= Wojciech Bonenberg =

Polish architect and educator (born 1950)

Wojciech Bonenberg (born 1950) is a Polish architect and educator.

== Career ==
In 1973, he graduated from the Faculty of Architecture Silesian University of Technology. Then he began to work in a design office "Mostostal" Zabrze, where he worked until 1990. At the same time he worked as an academic teacher at the Silesian University of Technology, then in the Poznań University of Technology and the Academy of Fine Arts in Poznań. He was a head of the Department of Architecture, Employment and Recreation, a director of the Institute of Architecture and Planning in the Poznań University of Technology. From 2002 to 2008, he was a dean of the Faculty of Architecture Poznań University of Technology. In 2003, he received the title of professor.

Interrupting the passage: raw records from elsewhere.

AGORA2 Streptococcus agalactiae GB00082: Butanoate metabolism
Organism: Streptococcus agalactiae GB00082
5 reactions and 10 genes.

1. acetolactate decarboxylase (ACLDC), EC 4.1.1.5
   (S)-2-Acetolactate + H+ => (R)-Acetoin + CO2  (cytosol)
   Genes: SAG0306_RS118705 or WP_000005477.1

2. acetoin dehydrogenase complex (ACTNDH), EC 2.3.1.190
   (R)-Acetoin + CoA + NAD+ <=> Acetaldehyde + Acetyl-CoA + H+ + NADH  (cytosol)
   Genes: SAG0306_RS119280 and SAG0306_RS119275 and SAG0306_RS119270 and SAG0306_RS119265

3. R R butanediol dehydrogenase (BTDD_RR), EC 1.1.1.4
   R R 2 3 Butanediol + NAD+ <=> (R)-Acetoin + H+ + NADH  (cytosol)
   Genes: SAG0306_RS116180

4. acetoacetyl-CoA reductase reversible (PHPB2i)
   Acetoacetyl-CoA + H+ + NADPH => (S)-3-hydroxybutanoyl-CoA(4-) + NADP+  (cytosol)
   Genes: (SAG0306_RS115090 or WP_000153115.1) or (WP_000153115.1 or SAG0306_RS115090)

5. succinate-semialdehyde dehydrogenase (NAD), reversible (SSALxr), EC 1.2.1.16, 1.2.1.24
   H2O + NAD+ + Succinic semialdehyde <=> 2 H+ + NADH + Succinate  (cytosol)
   Genes: SAG0306_RS112225

Genes: SAG0306_RS118705, WP_000005477.1, SAG0306_RS119280, SAG0306_RS119275, SAG0306_RS119270, SAG0306_RS119265, SAG0306_RS116180, SAG0306_RS115090, WP_000153115.1, SAG0306_RS112225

Author of over 100 designs in the field of public architecture, industrial and residential architecture, including many distinguished and rewarded. He took part in several architectural competitions at home and abroad.

He is a member of the Committee on Architecture and Urban Planning of the Polish Academy of Sciences (PAN), the Society of Architects of the Republic of Poland (SARP), the Society of Polish Urban Planners (TUP) and the Greater Poland Chamber of Architects, as well as the Central Commission for Degrees and Titles.